### YOUR OBJECTIVE
When you reach the line that contains "4-Maleylacetoacetate <=> 4-Fumarylacetoacetate" in the data below, start reproducing lines exactly, and stop after the line that contains "4-Hydroxybenzoate <=> Phenol.".
[THE INPUT Boundary: Start]
  L-Serine <=> O-Acetyl-L-serine. L-Serine + Acetyl-CoA <=> O-Acetyl-L-serine + CoA (R00586, EC 2.3.1.30). Catalysed by serine O-acetyltransferase: C0058_01155, cysE (C0058_05520), C0058_08250.
  Hydrogen sulfide + O-Acetyl-L-serine <=> Acetate + L-Cysteine. O-Acetyl-L-serine + Hydrogen sulfide <=> L-Cysteine + Acetate (R00897, EC 2.5.1.47). Catalysed by cysteine synthase: cysK (C0058_07760), C0058_08255.
  L-Serine <=> 5,10-Methylenetetrahydromethanopterin. L-Serine + 5,6,7,8-Tetrahydromethanopterin <=> 5,10-Methylenetetrahydromethanopterin + Glycine + H2O (R09099, EC 2.1.2.1). Catalysed by glycine hydroxymethyltransferase: glyA.
  2-Phospho-D-glycerate <=> 3-Phospho-D-glycerate (R01518, EC 5.4.2.12). Catalysed by 2,3-bisphosphoglycerate-independent phosphoglycerate mutase: C0058_01680.
  6-Phospho-D-gluconate <=> 6-Phospho-2-dehydro-D-gluconate. 6-Phospho-D-gluconate + NAD+ <=> 6-Phospho-2-dehydro-D-gluconate + NADH + H+ (R02032, EC 1.1.1.43). Catalysed by phosphogluconate 2-dehydrogenase: C0058_18070.
  6-Phospho-D-gluconate <=> 6-Phospho-2-dehydro-D-gluconate. 6-Phospho-D-gluconate + NADP+ <=> 6-Phospho-2-dehydro-D-gluconate + NADPH + H+ (R02034, EC 1.1.1.43). Catalysed by phosphogluconate 2-dehydrogenase: C0058_18070.
  alpha-D-Glucose 6-phosphate <=> beta-D-Fructose 6-phosphate (R02740, EC 5.3.1.9). Catalysed by glucose-6-phosphate isomerase: C0058_04100.
  Toluate <=> cis-1,2-Dihydroxy-4-methylcyclohexa-3,5-diene-1-carboxylate. Toluate + Oxygen + NADPH + H+ <=> cis-1,2-Dihydroxy-4-methylcyclohexa-3,5-diene-1-carboxylate + NADP+ (R05291, EC 1.14.12.-). Catalysed by benzoate/toluate 1,2-dioxygenase subunit alpha: C0058_16850; benzoate/toluate 1,2-dioxygenase subunit beta: benB; benzoate/toluate 1,2-dioxygenase reductase component: C0058_16840.
  cis-1,2-Dihydroxy-4-methylcyclohexa-3,5-diene-1-carboxylate <=> 4-Methylcatechol. cis-1,2-Dihydroxy-4-methylcyclohexa-3,5-diene-1-carboxylate + NADP+ <=> 4-Methylcatechol + CO2 + NADPH + H+ (R05293, EC 1.3.1.67). Catalysed by dihydroxycyclohexadiene carboxylate dehydrogenase: benD.
  Homogentisate <=> 4-Maleylacetoacetate. Homogentisate + Oxygen <=> 4-Maleylacetoacetate (R02519, EC 1.13.11.5). Catalysed by homogentisate 1,2-dioxygenase: C0058_04950.
  4-Maleylacetoacetate <=> 4-Fumarylacetoacetate (R03181, EC 5.2.1.2). Catalysed by maleylacetoacetate isomerase: maiA (C0058_04960).
  3-Fumarylpyruvate <=> Fumarate + Pyruvate. 3-Fumarylpyruvate + H2O <=> Fumarate + Pyruvate (R01085, EC 3.7.1.20). Catalysed by fumarylpyruvate hydrolase: C0058_19970.
  4-Hydroxybenzoate <=> Phenol. 4-Hydroxybenzoate <=> Phenol + CO2 (R01238, EC 4.1.1.61). Catalysed by flavin prenyltransferase: C0058_28670.
  3,4-Dihydroxybenzoate <=> 3-Carboxy-cis,cis-muconate. 3,4-Dihydroxybenzoate + Oxygen <=> 3-Carboxy-cis,cis-muconate (R01631, EC 1.13.11.3). Catalysed by protocatechuate 3,4-dioxygenase, alpha subunit: pcaG (C0058_06790); protocatechuate 3,4-dioxygenase, beta subunit: pcaH (C0058_06785).
  4-Hydroxybenzoate <=> 3,4-Dihydroxybenzoate. 4-Hydroxybenzoate + Oxygen + NADPH + H+ <=> 3,4-Dihydroxybenzoate + NADP+ + H2O (R01298, EC 1.14.13.2). Catalysed by p-hydroxybenzoate 3-monooxygenase: pobA (C0058_07570).
  4-Hydroxybenzoate <=> 4-Hydroxybenzoyl-CoA. 4-Hydroxybenzoyl-CoA + H2O <=> 4-Hydroxybenzoate + CoA (R01301, EC 3.1.2.23). Catalysed by 4-hydroxybenzoyl-CoA thioesterase: ybgC (C0058_25480).
  Benzoate <=> (1R,6S)-1,6-Dihydroxycyclohexa-2,4-diene-1-carboxylate. Benzoate + NADPH + H+ + Oxygen <=> (1R,6S)-1,6-Dihydroxycyclohexa-2,4-diene-1-carboxylate + NADP+ (R05622, EC 1.14.12.10). Catalysed by benzoate/toluate 1,2-dioxygenase subunit alpha: C0058_16850; benzoate/toluate 1,2-dioxygenase subunit beta: benB; benzoate/toluate 1,2-dioxygenase reductase component: C0058_16840.
  Methylamine <=> Formaldehyde. Methylamine + H2O + 2 Amicyanin <=> Formaldehyde + Ammonia + 2 Reduced amicyanin + 2 H+ (R00606, EC 1.4.9.1). Catalysed by methylamine dehydrogenase light chain: C0058_12620; methylamine dehydrogenase heavy chain: C0058_12635.
  Formaldehyde <=> Formate. Formaldehyde + NAD+ + H2O <=> Formate + NADH + H+ (R00604, EC 1.2.1.46). Catalysed by glutathione-independent formaldehyde dehydrogenase: fdhA (C0058_29955).
  S-(Hydroxymethyl)glutathione <=> S-Formylglutathione. S-(Hydroxymethyl)glutathione + NAD+ <=> S-Formylglutathione + NADH + H+ (R06983, EC 1.1.1.284). Catalysed by S-(hydroxymethyl)glutathione dehydrogenase / alcohol dehydrogenase: C0058_06355.
  S-Formylglutathione <=> Formate. S-Formylglutathione + H2O <=> Formate + Glutathione (R00527, EC 3.1.2.12). Catalysed by S-formylglutathione hydrolase: fghA (C0058_06360).
  Formaldehyde <=> 5,10-Methylenetetrahydromethanopterin. 5,6,7,8-Tetrahydromethanopterin + Formaldehyde <=> 5,10-Methylenetetrahydromethanopterin + H2O (R08058, EC 4.2.1.147). Catalysed by 5,6,7,8-tetrahydromethanopterin hydro-lyase: fae (C0058_17945).
  D-Gluconic acid <=> 6-Phospho-D-gluconate. ATP + D-Gluconic acid <=> ADP + 6-Phospho-D-gluconate (R01737, EC 2.7.1.12). Catalysed by gluconokinase: C0058_24910.
  D-Gluconic acid <=> 2-Keto-D-gluconic acid. D-Gluconic acid + NADP+ <=> 2-Keto-D-gluconic acid + NADPH + H+ (R01739, EC 1.1.1.215). Catalysed by glyoxylate/hydroxypyruvate/2-ketogluconate reductase: C0058_27050.
  2-Keto-D-gluconic acid <=> 6-Phospho-2-dehydro-D-gluconate. ATP + 2-Keto-D-gluconic acid <=> ADP + 6-Phospho-2-dehydro-D-gluconate (R02658, EC 2.7.1.13). Catalysed by dehydrogluconokinase: C0058_18060.
  D-Gluconic acid <=> 2-Keto-D-gluconic acid. D-Gluconic acid + FAD <=> 2-Keto-D-gluconic acid + FADH2 (R01741, EC 1.1.99.3). Catalysed by gluconate 2-dehydrogenase alpha chain: C0058_00265; gluconate 2-dehydrogenase gamma chain: C0058_00260; gluconate 2-dehydrogenase (acceptor) , cytochrome c subunit: C0058_00270, C0058_13280.
  L-Aspartate 4-semialdehyde <=> (2S,4S)-4-Hydroxy-2,3,4,5-tetrahydrodipicolinate. L-Aspartate 4-semialdehyde + Pyruvate <=> (2S,4S)-4-Hydroxy-2,3,4,5-tetrahydrodipicolinate + H2O (R10147, EC 4.3.3.7). Catalysed by 4-hydroxy-tetrahydrodipicolinate synthase: C0058_06995, C0058_07345, dapA (C0058_17665).
  2-Oxohept-3-enedioate <=> 2,4-Dihydroxyhept-2-enedioate. 2-Oxohept-3-enedioate + H2O <=> 2,4-Dihydroxyhept-2-enedioate (R04132, EC 4.2.1.-). Catalysed by 2-oxo-hept-3-ene-1,7-dioate hydratase: hpaH (C0058_11520).
  3-Hydroxypimeloyl-CoA <=> 3-Oxopimeloyl-CoA. 3-Hydroxypimeloyl-CoA + NAD+ <=> 3-Oxopimeloyl-CoA + NADH + H+ (R05305, EC 1.1.1.35). Catalysed by 3-hydroxyacyl-CoA dehydrogenase / enoyl-CoA hydratase / 3-hydroxybutyryl-CoA epimerase: C0058_23915; 3-hydroxyacyl-CoA dehydrogenase / enoyl-CoA hydratase / 3-hydroxybutyryl-CoA epimerase / enoyl-CoA isomerase: fadB.
  3-Oxopimeloyl-CoA <=> Glutaryl-CoA. 3-Oxopimeloyl-CoA + CoA <=> Glutaryl-CoA + Acetyl-CoA (R05586, EC 2.3.1.16). Catalysed by acetyl-CoA acyltransferase: fadA, C0058_10025.
  Xanthine <=> Urate. Xanthine + NAD+ + H2O <=> Urate + NADH + H+ (R02103, EC 1.17.1.4). Catalysed by xanthine dehydrogenase YagR molybdenum-binding subunit: C0058_28230; xanthine dehydrogenase YagS FAD-binding subunit: C0058_28235; xanthine dehydrogenase small subunit: xdhA (C0058_08440); xanthine dehydrogenase large subunit: xdhB (C0058_08435).
  5-Hydroxyisourate <=> 5-Hydroxy-2-oxo-4-ureido-2,5-dihydro-1H-imidazole-5-carboxylate. 5-Hydroxyisourate + H2O <=> 5-Hydroxy-2-oxo-4-ureido-2,5-dihydro-1H-imidazole-5-carboxylate (R06601, EC 3.5.2.17). Catalysed by 5-hydroxyisourate hydrolase: uraH (C0058_09820).
  (S)-Allantoin <=> Allantoate. (S)-Allantoin + H2O <=> Allantoate (R02425, EC 3.5.2.5). Catalysed by allantoinase: C0058_09810.
  Allantoate <=> (S)-Ureidoglycolate + Urea. Allantoate + H2O <=> (S)-Ureidoglycolate + Urea (R02422, EC 3.5.3.4). Catalysed by allantoicase: alc (C0058_09800).
  Urea <=> HCO3- + Ammonia. Urea + 2 H2O <=> HCO3- + 2 Ammonia (R13420, EC 3.5.1.5). Catalysed by urease subunit alpha: ureC (C0058_02930); urease subunit beta: C0058_02935; urease subunit gamma: ureA (C0058_02950).
  Ammonia <=> L-Glutamine. ATP + L-Glutamate + Ammonia <=> ADP + Orthophosphate + L-Glutamine (R00253, EC 6.3.1.2). Catalysed by glutamine synthetase: glnA (C0058_01730), C0058_07615, C0058_11840, C0058_19625, C0058_31025, C0058_31035.
  (S)-Allantoin <=> (R)(-)-Allantoin (R03925, EC 5.1.99.3). Catalysed by allantoin racemase: C0058_08155.
  Acrylic acid <=> Propenoyl-CoA. Acetyl-CoA + Acrylic acid <=> Acetate + Propenoyl-CoA (R05509, EC 2.8.3.12). Catalysed by glutaconate CoA-transferase, subunit A: C0058_06770; glutaconate CoA-transferase, subunit B: C0058_06775.
  Acrylic acid <=> Acrylamide. Acrylic acid + Ammonia <=> Acrylamide + H2O (R05551, EC 3.5.1.4). Catalysed by amidase: C0058_06910, C0058_12280, C0058_12660, C0058_20080, amiE (C0058_20790).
[THE INPUT Boundary: End]
### RESULT
  4-Maleylacetoacetate <=> 4-Fumarylacetoacetate (R03181, EC 5.2.1.2). Catalysed by maleylacetoacetate isomerase: maiA (C0058_04960).
  3-Fumarylpyruvate <=> Fumarate + Pyruvate. 3-Fumarylpyruvate + H2O <=> Fumarate + Pyruvate (R01085, EC 3.7.1.20). Catalysed by fumarylpyruvate hydrolase: C0058_19970.
  4-Hydroxybenzoate <=> Phenol. 4-Hydroxybenzoate <=> Phenol + CO2 (R01238, EC 4.1.1.61). Catalysed by flavin prenyltransferase: C0058_28670.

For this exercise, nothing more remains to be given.